Wednesday, March 16, 2011

Baseball Bios and a Knockout

In honor of baseball spring training--and because I miss those afternoons sitting in the bleachers watching my son play ball when he was younger--I planned to highlight some baseball biographies in my blog this month. But at the library another book caught my eye, a big beautiful picture book with a knockout cover of a young woman beaming with confidence from the cockpit of a cherry red plane. There was no way I could resist Soar, Elinor! (Farrar Straus Giroux, 2010).

Written by Tami Lewis Brown and illustrated by Francois Roca, it's the story of Elinor Smith (1911-2010), who took her first flying lessons at age 10. Blocks had to be strapped to the rudder bar so her feet could reach it! At age 16 Elinor became the youngest licensed pilot--male or female--in the U.S. "Elinor lived to fly," writes Brown. "The sky was her playing field; the hum of the wind rushing through her plane's wing wires, her favorite song." Just three months after getting her license, Elinor performed the daring stunt of flying under four of New York's East River bridges, a feat no one else had attempted. Elinor showed the world that with talent, hard work, and fierce dedication to one's dream, there's no limit to how high a girl can soar.

And now to baseball. Ted Williams's dream as a young boy growing up in the Depression was to "walk down the street and have people say, 'There goes Ted Williams, the greatest hitter who ever lived.'" In No Easy Way: The Story of Ted Williams and the Last .400 Season (Dutton, 2010), my friend Fred Bowen, who writes a sports column for kids in the Washington Post, tells how Williams made that dream come true. "Ted knew that there was no easy way to be the greatest hitter who ever lived. No easy way to do the single most difficult thing in sports. To hit a round ball with a round bat. No easy way to be a .400 hitter." Illustrations by Charles S. Pyle help bring to life the summer of 1941, the last summer before American soldiers, including Ted Williams and many other baseball stars, went off to fight in World War II.
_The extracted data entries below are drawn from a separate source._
7,8-dihydroneopterin triphosphate biosynthesis in Mycolicibacterium alvei

Class: Cofactor biosynthesis. Proteins placed by automatic annotation (unreviewed entries).

Sub-pathway: 7,8-dihydroneopterin triphosphate from GTP
Step 1 of 1: GTP cyclohydrolase I (EC 3.5.4.16). Genes: folE (MALV_41570, A0A6N4V009)
  GTP + H2O = 7,8-dihydroneopterin 3'-triphosphate + formate + H(+) [RHEA:17473]
7,8-dihydroneopterin triphosphate biosynthesis in Lachnellula willkommii

Class: Cofactor biosynthesis. Proteins placed by automatic annotation (unreviewed entries).

Other members. Genes: gch-1_0 (LAWI1_G008120, A0A559M194), gch-1_1 (LAWI1_G003025, A0A559MHU5)
AGORA2 Acidaminococcus massiliensis Marseille P2828: Histidine metabolism
Organism: Acidaminococcus massiliensis Marseille P2828
13 reactions and 18 genes.

- ATP + 5-Phospho-alpha-D-ribose 1-diphosphate => Diphosphate + 1-(5-Phosphoribosyl)-ATP in the cytosol. ATP phosphoribosyltransferase (EC 2.4.2.17), encoded by hisZ or hisG.
- H2O + 1-(5-Phosphoribosyl)-ATP => H+ + Diphosphate + 1-(5-Phosphoribosyl)-AMP in the cytosol. phosphoribosyl-ATP pyrophosphatase (EC 3.6.1.31), encoded by hisIE.
- H2O + 1-(5-Phosphoribosyl)-AMP => 1-(5-Phosphoribosyl)-5-[(5-phosphoribosylamino)methylideneamino]imidazole-4-carboxamide in the cytosol. phosphoribosyl-AMP cyclohydrolase (EC 3.5.4.19), encoded by hisIE.
- 1-(5-Phosphoribosyl)-5-[(5-phosphoribosylamino)methylideneamino]imidazole-4-carboxamide <=> 5-[(5-phospho-1-deoxyribulos-1-ylamino)methylideneamino]-1-(5-phosphoribosyl)imidazole-4-carboxamide in the cytosol. 1-(5-phosphoribosyl)-5-[(5-phosphoribosylamino)methylideneamino)imidazole-4-carboxamide isomerase (EC 5.3.1.16), encoded by hisA.
- L-glutamine + 5-[(5-phospho-1-deoxyribulos-1-ylamino)methylideneamino]-1-(5-phosphoribosyl)imidazole-4-carboxamide => 5-Amino-1-(5-Phospho-D-ribosyl)imidazole-4-carboxamide + D-erythro-1-(Imidazol-4-yl)glycerol 3-phosphate + L-glutamate + H+ in the cytosol. Imidazole-glycerol-3-phosphate synthase (EC 2.4.2.-), encoded by hisF or hisH.
- D-erythro-1-(Imidazol-4-yl)glycerol 3-phosphate => H2O + 3-(Imidazol-4-yl)-2-oxopropyl phosphate in the cytosol. imidazoleglycerol-phosphate dehydratase (EC 4.2.1.19), encoded by hisB.
- 2-Oxoglutarate + L-Histidinol phosphate <=> L-glutamate + 3-(Imidazol-4-yl)-2-oxopropyl phosphate in the cytosol. Histidinol-phosphate aminotransferase (EC 2.6.1.9), encoded by BQ2657_RS09945.
- H2O + L-Histidinol phosphate => L-Histidinol + phosphate in the cytosol. histidinol-phosphatase (EC 3.1.3.15), encoded by BQ2657_RS02035.
- L-Histidinol + NAD+ <=> H+ + L-Histidinal + NADH in the cytosol. L-histidinol:NAD+ oxidoreductase, encoded by hisD.
- H2O + L-Histidinal + NAD+ => 2 H+ + L-histidine + NADH in the cytosol. L-histidinal:NAD+ oxidoreductase, encoded by hisD.
- L-histidine => Ammonium + Urocanate in the cytosol. Histidase (EC 4.3.1.3), encoded by BQ2657_RS05200 or BQ2657_RS04370 or BQ2657_RS04390 or BQ2657_RS02890 or hutH or BQ2657_RS05170.
- H2O + Urocanate => 4-Imidazolone-5-propanoate in the cytosol. Urocanase (EC 4.2.1.49), encoded by BQ2657_RS04460.
- 4-Imidazolone-5-propanoate + H2O => N-Formimidoyl-L-glutamate + H+ in the cytosol. Imidazolonepropionase (EC 3.5.2.7), encoded by hutI.
Disease: INTELLECTUAL DEVELOPMENTAL DISORDER WITH PAROXYSMAL DYSKINESIA OR SEIZURES
Species: Mus musculus
Database: Rat Genome Database disease ontology annotations
Description: An autosomal recessive complex neurologic disorder characterized by global developmental delay with impaired intellectual development and language delay.
Identifier: DOID:9007371
Synonyms: IDDPADS
Parent terms: is a Neurodevelopmental Disorders; is a brain disease
Evidence codes: ISO sequence orthology

Genes annotated directly (1):
- Pde2a (phosphodiesterase 2A, cGMP-stimulated): ISO from OMIM; ISO from ClinVar PMID:25741868
Cobalamin transport and metabolism - Streptomyces peucetius subsp. caesius
KEGG pathway speu04980
Organism: Streptomyces peucetius subsp. caesius (Prokaryotes > Bacteria > Actinomycetota > Streptomyces)
Class: Organismal Systems > Digestive system

Interactions and regulation (reference wiring, genes placed by orthology)
- CGZ69_24755 [MMAB] activates Cob(II)alamin by binding.
- Cobamide coenzyme activates CGZ69_02785 [MUT]/CGZ69_02790 [MUT].
- Cobamide coenzyme binds CGZ69_02795 [MMAA]/CGZ69_24850 [MMAA].
- CGZ69_02795 [MMAA]/CGZ69_24850 [MMAA] binds CGZ69_02785 [MUT]/CGZ69_02790 [MUT].

Genes
- CGZ69_24755: ATP:cob(I)alamin adenosyltransferase [K00798; EC 2.5.1.17]
- CGZ69_02795: methylmalonyl Co-A mutase-associated GTPase MeaB [K07588; EC 3.6.5.-]
- CGZ69_24850: methylmalonyl Co-A mutase-associated GTPase MeaB [K07588; EC 3.6.5.-]
- CGZ69_02785: methylmalonyl-CoA mutase [K01847; EC 5.4.99.2]
- CGZ69_02790: methylmalonyl-CoA mutase [K01847; EC 5.4.99.2]
- metH (CGZ69_06790): methionine synthase [K00548; EC 2.1.1.13]
- Fumarate + 2-Demethylmenaquinol 8 <=> Succinate + 2-Demethylmenaquinone 8 in the cytosol. fumarate reductase (EC 1.3.99.1), encoded by Photobacterium_phosphoreum_S17_bc13__testmultiplegenomes.RAST.CDS.2232 and Photobacterium_phosphoreum_S17_bc13__testmultiplegenomes.RAST.CDS.2231 and Photobacterium_phosphoreum_S17_bc13__testmultiplegenomes.RAST.CDS.2920 and Photobacterium_phosphoreum_S17_bc13__testmultiplegenomes.RAST.CDS.2919.
- H+ + Nicotinamide adenine dinucleotide - reduced + 2-Demethylmenaquinone 8 => Nicotinamide adenine dinucleotide + 2-Demethylmenaquinol 8 in the cytosol. quinone reductase (EC 1.6.5.2, 1.6.5.3), encoded by Photobacterium_phosphoreum_S17_bc13__testmultiplegenomes.RAST.CDS.897 or Photobacterium_phosphoreum_S17_bc13__testmultiplegenomes.RAST.CDS.52 or Photobacterium_phosphoreum_S17_bc13__testmultiplegenomes.RAST.CDS.2626 or Photobacterium_phosphoreum_S17_bc13__testmultiplegenomes.RAST.CDS.1064.
- H+ + 2-Demethylmenaquinol 8 + Trimethylamine N-oxide <=> H2O + 2-Demethylmenaquinone 8 + Trimethylamine in the cytosol. Trimethylamine N oxide reductase demethylmenaquinol 8, encoded by Photobacterium_phosphoreum_S17_bc13__testmultiplegenomes.RAST.CDS.172 or Photobacterium_phosphoreum_S17_bc13__testmultiplegenomes.RAST.CDS.170 or Photobacterium_phosphoreum_S17_bc13__testmultiplegenomes.RAST.CDS.171.
- H+ + Menaquinol 8 + Trimethylamine N-oxide <=> H2O + Menaquinone 8 + Trimethylamine in the cytosol. Trimethylamine N oxide reductase menaquinol 8, encoded by Photobacterium_phosphoreum_S17_bc13__testmultiplegenomes.RAST.CDS.3153 or (Photobacterium_phosphoreum_S17_bc13__testmultiplegenomes.RAST.CDS.910 or Photobacterium_phosphoreum_S17_bc13__testmultiplegenomes.RAST.CDS.82 or Photobacterium_phosphoreum_S17_bc13__testmultiplegenomes.RAST.CDS.770) or (Photobacterium_phosphoreum_S17_bc13__testmultiplegenomes.RAST.CDS.909 or Photobacterium_phosphoreum_S17_bc13__testmultiplegenomes.RAST.CDS.769 or Photobacterium_phosphoreum_S17_bc13__testmultiplegenomes.RAST.CDS.1003 or Photobacterium_phosphoreum_S17_bc13__testmultiplegenomes.RAST.CDS.81) or Photobacterium_phosphoreum_S17_bc13__testmultiplegenomes.RAST.CDS.3152.
- dhor_S + Menaquinone 8 => Orotate + Menaquinol 8 in the cytosol. dihydroorotic acid menaquinone 8 (EC 1.3.3.1), encoded by Photobacterium_phosphoreum_S17_bc13__testmultiplegenomes.RAST.CDS.512.
- Fumarate + Menaquinol 8 <=> Succinate + Menaquinone 8 in the cytosol. fumarate reductase (EC 1.3.99.1), encoded by Photobacterium_phosphoreum_S17_bc13__testmultiplegenomes.RAST.CDS.2231 and Photobacterium_phosphoreum_S17_bc13__testmultiplegenomes.RAST.CDS.2920 and Photobacterium_phosphoreum_S17_bc13__testmultiplegenomes.RAST.CDS.2919 and Photobacterium_phosphoreum_S17_bc13__testmultiplegenomes.RAST.CDS.2232.
- L-Lactate + Menaquinone 8 => Pyruvate + Menaquinol 8 in the cytosol. L Lactate dehydrogenase menaquinone (EC 1.1.2.3), encoded by Photobacterium_phosphoreum_S17_bc13__testmultiplegenomes.RAST.CDS.547.
- H+ + Nicotinamide adenine dinucleotide - reduced + Menaquinone 8 => Nicotinamide adenine dinucleotide + Menaquinol 8 in the cytosol. NADH dehydrogenase menaquinone 8 0 protons (EC 1.6.5.3), encoded by Photobacterium_phosphoreum_S17_bc13__testmultiplegenomes.RAST.CDS.2626 or Photobacterium_phosphoreum_S17_bc13__testmultiplegenomes.RAST.CDS.1064 or Photobacterium_phosphoreum_S17_bc13__testmultiplegenomes.RAST.CDS.52 or Photobacterium_phosphoreum_S17_bc13__testmultiplegenomes.RAST.CDS.897.
- H+ + Succinate + L-Cystathionine <=> L-Cysteine + O-Succinyl-L-homoserine in the cytosol. R02508 (EC 2.5.1.48), encoded by Photobacterium_phosphoreum_S17_bc13__testmultiplegenomes.RAST.CDS.1823.
- H2O + glycys <=> Glycine + L-Cysteine in the cytosol. Gly Cys aminopeptidase (EC 3.4.11.2), encoded by Photobacterium_phosphoreum_S17_bc13__testmultiplegenomes.RAST.CDS.1453 or Photobacterium_phosphoreum_S17_bc13__testmultiplegenomes.RAST.CDS.515 or (Photobacterium_phosphoreum_S17_bc13__testmultiplegenomes.RAST.CDS.2432 or Photobacterium_phosphoreum_S17_bc13__testmultiplegenomes.RAST.CDS.3273) or (Photobacterium_phosphoreum_S17_bc13__testmultiplegenomes.RAST.CDS.2663 or Photobacterium_phosphoreum_S17_bc13__testmultiplegenomes.RAST.CDS.2664).
- H2O + L glycinylglutamate <=> L-Glutamate + Glycine in the cytosol. methionyl aminopeptidase, encoded by Photobacterium_phosphoreum_S17_bc13__testmultiplegenomes.RAST.CDS.1453 or Photobacterium_phosphoreum_S17_bc13__testmultiplegenomes.RAST.CDS.515 or (Photobacterium_phosphoreum_S17_bc13__testmultiplegenomes.RAST.CDS.3273 or Photobacterium_phosphoreum_S17_bc13__testmultiplegenomes.RAST.CDS.2432) or (Photobacterium_phosphoreum_S17_bc13__testmultiplegenomes.RAST.CDS.2663 or Photobacterium_phosphoreum_S17_bc13__testmultiplegenomes.RAST.CDS.2664).
- ATP + L-Glutamate + 10-Formyltetrahydrofolate => H+ + ADP + Phosphate + 10-Formyltetrahydrofolyl L-glutamate in the cytosol. 10 Formyltetrahydrofolate L glutamate ligase ADP forming (EC 6.3.2.12, 6.3.2.17), encoded by Photobacterium_phosphoreum_S17_bc13__testmultiplegenomes.RAST.CDS.1228 and Photobacterium_phosphoreum_S17_bc13__testmultiplegenomes.RAST.CDS.1228.
- H+ + L-Glutamate + L-3-Cyanoalanine => H2O + CO2 + Gamma-Glutamyl-3-aminopropiononitrile in the cytosol. gamma glutamyltranspeptidase family protein (EC 2.3.2.2), encoded by Photobacterium_phosphoreum_S17_bc13__testmultiplegenomes.RAST.CDS.2120.
- H2O + alaglu <=> L-Glutamate + L-Alanine in the cytosol. methionyl aminopeptidase, encoded by Photobacterium_phosphoreum_S17_bc13__testmultiplegenomes.RAST.CDS.1453 or Photobacterium_phosphoreum_S17_bc13__testmultiplegenomes.RAST.CDS.515 or (Photobacterium_phosphoreum_S17_bc13__testmultiplegenomes.RAST.CDS.3273 or Photobacterium_phosphoreum_S17_bc13__testmultiplegenomes.RAST.CDS.2432) or (Photobacterium_phosphoreum_S17_bc13__testmultiplegenomes.RAST.CDS.2663 or Photobacterium_phosphoreum_S17_bc13__testmultiplegenomes.RAST.CDS.2664).
- H2O + alaasp <=> L-Alanine + L-Aspartate in the cytosol. RXN0 6975c (EC 3.4.13.18), encoded by Photobacterium_phosphoreum_S17_bc13__testmultiplegenomes.RAST.CDS.1453 or Photobacterium_phosphoreum_S17_bc13__testmultiplegenomes.RAST.CDS.515 or (Photobacterium_phosphoreum_S17_bc13__testmultiplegenomes.RAST.CDS.3273 or Photobacterium_phosphoreum_S17_bc13__testmultiplegenomes.RAST.CDS.2432) or (Photobacterium_phosphoreum_S17_bc13__testmultiplegenomes.RAST.CDS.2664 or Photobacterium_phosphoreum_S17_bc13__testmultiplegenomes.RAST.CDS.2663).
- H2O + H+ + metala <=> L-Methionine + L-Alanine in the cytosol. methionyl aminopeptidase, encoded by Photobacterium_phosphoreum_S17_bc13__testmultiplegenomes.RAST.CDS.1453 or Photobacterium_phosphoreum_S17_bc13__testmultiplegenomes.RAST.CDS.515 or (Photobacterium_phosphoreum_S17_bc13__testmultiplegenomes.RAST.CDS.3273 or Photobacterium_phosphoreum_S17_bc13__testmultiplegenomes.RAST.CDS.2432) or (Photobacterium_phosphoreum_S17_bc13__testmultiplegenomes.RAST.CDS.2664 or Photobacterium_phosphoreum_S17_bc13__testmultiplegenomes.RAST.CDS.2663).
Solute transport > carrier-mediated transport > CPA-type transporter superfamily > CPA group-2 transporter activities > potassium cation:proton antiporter *(KEA)
Solanum tuberosum, MapMan bin assignment (Mercator4 v7, UniTato)

Identifier: 24.2.7.2.2
Parent terms: is a Solute transport > carrier-mediated transport > CPA-type transporter superfamily > CPA group-2 transporter activities

Genes assigned to this bin (7):
Soltu.DM.01G033190 Soltu.DM.03G016180 Soltu.DM.05G013990 Soltu.DM.07G010890 Soltu.DM.07G010900 Soltu.DM.08G013540 Soltu.DM.11G016610
# Protein homeostasis > ubiquitin-proteasome system > membrane-associated protein degradation > inner nuclear membrane-associated protein degradation (INMAD) > substrate-to-CDC48 bridging factor (PUX3/4/5)

Organism: Manihot esculenta
Source: MapMan bin assignment (MapMan store resource 540)

Genes assigned to this bin (3):
- LOC110630211 (plant UBX domain-containing protein 4)
- LOC110603839 (plant UBX domain-containing protein 4)
- LOC110605480 (plant UBX domain-containing protein 4)

Identifier: 19.2.4.5.1
Parent terms: is a Protein homeostasis > ubiquitin-proteasome system > membrane-associated protein degradation > inner nuclear membrane-associated protein degradation (INMAD)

Henry Aaron's Dream, written and illustrated by Matt Tavares (Candlewick, 2010). Like his hero Jackie Robinson, Hank Aaron was instrumental in the fight against racism, both in baseball and in America. I was a kid living in Atlanta when Aaron, playing for the Braves, was closing in on Babe Ruth's all-time home-run record in the 1970s, and I remember hearing about the hate mail and death threats he received from people who couldn't stand the idea of a black man becoming baseball's home-run king. In the jacket copy, Tavares notes that he when he set out to write about Aaron, he "expected to focus on his historic quest to break Major League Baseball's all-time home run record. But in researching his life, I found that the most fascinating part of Henry Aaron's story took place before he ever set foot on a Major League Baseball field--back when he was a skinny kid who held his bat the wrong way and who never gave up his dream of becoming a big-league baseball player, even when it seemed impossible."


Two terrific baseball biographies by Jonah Winter: You Never Heard of Sandy Koufax?! (illustrated by Andre Carrilho, Schwartz & Wade Books, 2009) and Roberto Clemente: Pride of the Pittsburgh Pirates (illustrated by Raul Colon, Atheneum Books 2005). Kathleen Krull sang the praises of the Koufax bio in an INK blog a year ago: "Jonah Winter spins the tale in a folksy voice loaded with Brooklyn pizzazz. The illustrations of Andre Carrilho...ooze style. Best of all is the narrative arc. This picture book's pace is smart and snappy, with triumph coming late in the book, as it did in life: Far from an instant success, this was 'a guy who finally relaxed enough to let his body do the one thing it was put on this earth to do.'" Winter tells Clemente's inspiring story in an entirely different voice, in couplets that suggest the lilt of a Latino accent, the accent that caused some newspaper writers to mock Clemente when he first played for the Pirates in the 1960s.

A beloved family member of mine died recently, ten months after being diagnosed with a very painful type of cancer. I think that's one reason I was so moved by David Adler's Lou Gehrig: The Luckiest Man, illustrated by Terry Widener (Harcourt, 1997). Like the Iron Horse, my sister-in-law inspired the people around her with her grace, courage, and gratitude.

You don't have to like baseball--or flying--to love these books.

3 comments:

Anonymous said...

I wasn't familiar with the David Adler bio of Lou Gehrig; I'll have to check it out. One of my favourites is SHE LOVED BASEBALL: The Effa Manley Story, by Audrey Glassman Vernick and illustrated by Don Tate.

Marfe Ferguson Delano said...

I don't know that book--thanks for the tip!

Marfe Ferguson Delano said...

I just looked up SHE LOVED BASEBALL. If I had know about it sooner, I would have included it in my lineup! For others who are unfamiliar with her story, Effa Manley was the first woman to be inducted into the baseball hall of fame. She was the owner of a Negro League team and a tireless champion for her players. Thanks for bringing this book to my attention, Mrs. Pilkington!